### SUPPLIED ENTRIES

LY-294002-5937
Homo sapiens, Harmonizome dataset CMAP Signatures of Differentially Expressed Genes for Small Molecules

Set type: small molecule perturbation
Association: gene-small molecule associations by differential expression of gene following small molecule perturbation
Measurement: gene expression by microarray

Increased expression (99):
RNF126P1 SS18 SNCAIP MNMIP1 NRL UBOX5 PROX1 H2AC13 AKAP10 KLHL24 URB1 CD40LG TNS1 RPL10 APOLD1 SLC5A1 NUP214 DAB2 ZNF136 MST1 DOK3 LLGL1 NT5E TBXA2R IRS2
ZSCAN18 SPDEF CPA4 L3MBTL1 DMPK PDCD2 GPR21 SMARCA2 AASS ZNF304 FOS FAM107A POPDC2 SLC12A4 SIRT3 HAS1 ARFGEF2 YY2 ACP3 ST8SIA3 YPEL1 ZNF10 TBX10 RPS6KA2 KRIT1
ARID1A ABCB6 NEFM CCNT2 ETV6 CALB2 SRGN NPRL3 MAPK4 MEF2D COMT ENO3 SLCO3A1 CSF1R ZC3H13 PLK3 NECTIN1 TBCD RNF5 COL11A2 RETREG1 NRTN FBLN1 TXNIP KSR1
SPARCL1 TEX261 GOSR2 ICA1 PAK4 ARVCF TRIM25 LMNA DNASE1 PVR CHAC1 F9 VWA5A DVL3 GP1BA C8orf44 SPINK5 PRMT8 TEX15 GNL3L ETV7 LTC4S PENK COL6A1

Decreased expression (98):
MAGOHB, DTX2, GRAMD1C, NPTX1, NYNRIN, CYP27B1, RPGRIP1L, LOC390998, R3HCC1L, FKBP10, MANEA, CHML, SDC3, TAF13, C2CD2, ARC, CYP26A1, BCL11B, ZNF750, RNF146, SMCO4, GCNT1, FGD1, PIGN, MSX1,
BLNK, SOAT1, E2F8, SPAG1, CRMP1, OAS3, ZFP69B, S100A2, NME5, MVD, HEY2, CALML5, ZNF329, CPOX, PLAC8, GNAZ, ZNF428, ZNF532, B4GALNT1, CHST10, DNAAF2, BAG2, PHEX, GJA1, SMPD2,
ACSL4, LY6D, CHST11, GTF2I, MEGF8, SLC27A6, CA2, GATA4, SNHG3, VASH2, FOXRED2, CD302, TUBA3D, BRINP3, DNAJA4, FAM30A, VLDLR, PARPBP, TNFSF9, BEGAIN, FAM169A, NFE2L3, SAYSD1, GNG13, KCNN1,
PER3, EXD3, FBXO22, BCO1, KBTBD11, ADORA2B, KLHL21, P2RY6, PCDHB13, PITPNM1, ITPKB, SGK1, SLC67A1-AS, BATF3, PLA2G3, SLC8B1, FOXN2, HPN, DLEU2, MATCAP2, COL9A3, ELSPBP1, JAK2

######

Read the entries above, then pull out the lines that include "perturbation".

#### [OUTPUT OF THE TASK]
Set type: small molecule perturbation
Association: gene-small molecule associations by differential expression of gene following small molecule perturbation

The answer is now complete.